NSI to IDS: From the National System of Innovation to an African National Innovation and Development System (IDS) (Mammo Muchie)

Abstract

There are four approaches to economic growth and development. The first is historical development that is best articulated in the history of development studies; the second is the Listian political economy approach that inspired import substitution industrialization and the developmental state. List introduced the political context explicitly and forthrightly to the challenges of economic development. The third is the Schumpeterian innovation approach to economic development. The latter introduced innovation as emerging with the dynamics of creative destruction by introducing explicitly sociological constraints to the dynamic of economic development. The last is the uneasy treatment of economic development by neo-classical mainstream economics. Neo-classical economics did not appreciate the emergence of development economics as a separate field and later in the 80s some neo-classical economists denounced the field with books such as the poverty of development economics (Deepak Lal) prompting reactions such as the Dilemmas of Economic Development by John Toye and others.

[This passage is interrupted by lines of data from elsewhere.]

- Guanine + 5-Phospho-alpha-D-ribose 1-diphosphate → GMP + Diphosphate in the cytosol. Guanine phosphoribosyltransferase (EC 2.4.2.8), encoded by hpt [WP_002644929_1] or GmarT_RS02290 [WP_002647253_1].
- ATP + GMP ⇌ ADP + GDP in the cytosol. Guanylate kinase (GMP:ATP) (EC 2.7.4.8), encoded by GmarT_RS23035 [WP_002648804_1] or gmk [WP_002649009_1].
- GMP + H2O → Guanosine + Phosphate in the cytosol. 5'-nucleotidase (GMP) (EC 3.1.3.5), encoded by surE [WP_002649566_1].
- ATP + Guanosine → ADP + GMP + H+ in the cytosol. Guanosine kinase (EC 2.7.1.73), encoded by GmarT_RS01385 [WP_002646856_1].
- Guanosine + Phosphate ⇌ Guanine + Alpha-D-Ribose 1-phosphate in the cytosol. Purine-nucleoside phosphorylase (Guanosine) (EC 2.4.2.15), encoded by GmarT_RS08360 [WP_002644847_1].
- Adenine + 5-Phospho-alpha-D-ribose 1-diphosphate → AMP + Diphosphate in the cytosol. Adenine phosphoribosyltransferase (EC 2.4.2.8), encoded by GmarT_RS02290 [WP_002647253_1].
- ATP + Inosine → ADP + H+ + IMP in the cytosol. Insosine kinase (EC 2.7.1.73), encoded by GmarT_RS01385 [WP_002646856_1].
- H2O + Xanthosine → D-Ribose + Xanthine in the cytosol. Xanthosine hydrolase (EC 3.2.2.1), encoded by WP_002648635.1.
- GTP → 3',5'-Cyclic GMP + Diphosphate in the cytosol. Guanylate cyclase (EC 4.6.1.2), encoded by GmarT_RS05735 [WP_002645844_1].
- 3',5'-Cyclic GMP + H2O → GMP + H+ in the cytosol. 3',5'-cyclic-nucleotide phosphodiesterase (EC 3.1.4.35), encoded by GmarT_RS15770 [WP_002643517_1] or GmarT_RS26240 [WP_002644582_1].
- H2O + 5-Phosphoguanylyl(3->5)guanosine → 2 GMP + H+ in the cytosol. Linear diguanylate phosphodiesterase, no gene assigned.
- ATP + GDP ⇌ ADP + GTP in the cytosol. Nucleoside-diphosphate kinase (ATP:GDP) (EC 2.7.4.6), encoded by ndk [WP_002647579_1].
- ATP + UDP ⇌ ADP + UTP in the cytosol. Nucleoside-diphosphate kinase (ATP:UDP) (EC 2.7.4.6), encoded by ndk [WP_002647579_1].
- H2O + UTP → H+ + Diphosphate + UMP in the cytosol. Nucleoside triphosphate pyrophosphorylase (utp) (EC 3.6.1.8), encoded by mazG [WP_002644659_1].
- H2O + UMP → Phosphate + Uridine in the cytosol. 5'-nucleotidase (UMP) (EC 3.1.3.5), encoded by surE [WP_002649566_1].
- ATP + UMP ⇌ ADP + UDP in the cytosol. UMP kinase (EC 2.7.4.4), encoded by pyrH [WP_002645120_1] or GmarT_RS18295 [WP_002649687_1] or cmk [WP_002686317_1].
- Reduced thioredoxin + UTP → DUTP + H2O + Oxidized thioredoxin in the cytosol. Ribonucleoside triphosphate reductase  UTP (EC 1.17.4.2), encoded by GmarT_RS02680 [WP_002648274_1].
- UTP + Flavodoxin (reduced) - obsolete → DUTP + H2O + Flavodoxin (oxidized) - obsolete in the cytosol. Ribonucleoside-triphosphate reductase (UTP) (flavodoxin), no gene assigned.
- ATP + H+ + Nicotinate D-ribonucleotide ⇌ Deamino-NAD+ + Diphosphate in the cytosol. Nicotinate-nucleotide adenylyltransferase (EC 2.7.7.18), encoded by nadD [WP_002643810_1].
- CMP + H2O → Cytidine + Phosphate in the cytosol. 5'-nucleotidase (CMP) (EC 3.1.3.91), encoded by surE [WP_002649566_1].
- AMP + H2O → Adenosine + Phosphate in the cytosol. 5'-nucleotidase (AMP) (EC 3.1.3.5), encoded by surE [WP_002649566_1].
- Adenosine + H+ + H2O → Inosine + Ammonium in the cytosol. Adenosine deaminase (EC 3.5.4.4), encoded by GmarT_RS21275 [WP_002643872_1].
- H2O + ITP → H+ + IDP + Phosphate in the cytosol. Nucleoside-triphosphatase (ITP) (EC 3.6.1.5), encoded by rsgA [WP_002645402_1].
- GTP + H2O → GDP + H+ + Phosphate in the cytosol. Nucleoside-triphosphatase (GTP) (EC 3.6.5.6), encoded by rsgA [WP_002645402_1].
- GTP + H2O → GMP + H+ + Diphosphate in the cytosol. Nucleoside triphosphate pyrophosphorylase (gtp) (EC 3.6.1.8), encoded by mazG [WP_002644659_1].
- ATP + H2O → AMP + H+ + Diphosphate in the cytosol. Nucleoside triphosphate pyrophosphorylase (atp) (EC 3.6.1.8), encoded by mazG [WP_002644659_1].
- GTP + H2O → Guanosine + Inorganic triphosphate in the cytosol. Nucleoside triphosphate tripolyhydrolase, encoded by GmarT_RS14285 [WP_002646590_1].
- H+ + Phosphoenolpyruvate + UDP → Pyruvate + UTP in the cytosol. Pyruvate kinase(2) (EC 2.7.1.40), encoded by WP_002645452.1.
- GDP + H+ + Phosphoenolpyruvate → GTP + Pyruvate in the cytosol. Pyruvate kinase(3) (EC 2.7.1.40), encoded by WP_002645452.1.
- ADP + Reduced thioredoxin → DADP + H2O + Oxidized thioredoxin in the cytosol. Ribonucleoside-diphosphate reductase (ADP) (EC 1.17.4.1), encoded by trxA [WP_002647087_1] or GmarT_RS11270 [WP_002647945_1] or (GmarT_RS04035 [WP_002644202_1] and GmarT_RS04030 [WP_002644203_1]).
- ATP + DAMP ⇌ ADP + DADP in the cytosol. Deoxyadenylate kinase (EC 2.7.4.3), encoded by GmarT_RS23035 [WP_002648804_1].
- ATP + DADP ⇌ ADP + DATP in the cytosol. Nucleoside-diphosphate kinase (ATP:dADP) (EC 2.7.4.6), encoded by ndk [WP_002647579_1].
- DATP + H+ + H2O → DITP + Ammonium in the cytosol. DATP amine hydrolysis (spontaneous), encoded by spontaneous.
- DITP + H2O → DIMP + H+ + Diphosphate in the cytosol. Nucleoside triphosphate pyrophosphorylase (ditp) (EC 3.6.1.66), encoded by rdgB [WP_044238149_1].
- DIMP + H2O → Deoxyinosine + Phosphate in the cytosol. 5'-nucleotidase (dIMP), encoded by surE [WP_002649566_1].
- DATP + H2O → DAMP + H+ + Diphosphate in the cytosol. Nucleoside triphosphate pyrophosphorylase (datp) (EC 3.6.1.19), encoded by mazG [WP_002644659_1].
- DAMP + H2O → Deoxyadenosine + Phosphate in the cytosol. 5'-nucleotidase (dAMP) (EC 3.1.3.89), encoded by surE [WP_002649566_1].
- Deoxyadenosine + H+ + H2O → Deoxyinosine + Ammonium in the cytosol. Deoxyadenosine deaminase (EC 3.5.4.4), encoded by GmarT_RS21275 [WP_002643872_1].
- GDP + Reduced thioredoxin → DGDP + H2O + Oxidized thioredoxin in the cytosol. Ribonucleoside-diphosphate reductase (GDP) (EC 1.17.4.1), encoded by trxA [WP_002647087_1] or GmarT_RS11270 [WP_002647945_1] or (GmarT_RS04035 [WP_002644202_1] and GmarT_RS04030 [WP_002644203_1]).
- ATP + DGMP ⇌ ADP + DGDP in the cytosol. Deoxyguanylate kinase (dGMP:ATP) (EC 2.7.4.8), encoded by GmarT_RS23035 [WP_002648804_1] or gmk [WP_002649009_1].
- ATP + DGDP ⇌ ADP + DGTP in the cytosol. Nucleoside-diphosphate kinase (ATP:dGDP) (EC 2.7.4.6), encoded by ndk [WP_002647579_1].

What this demonstrates is that there are a number of ways development economics is going through. What this paper will do is not address all of them, but select one approach, and that is the innovation approach to development economics. We think it will be useful to explore how the system of innovation has evolved, used and applied in order to filter through the epistemic virtue from it that can be employed to shed light on how development economics can evolve into a development and innovation system. We propose to unify the development ecomomics with the economics of innovation by suggesting the new conceptual framework of innovation and development system.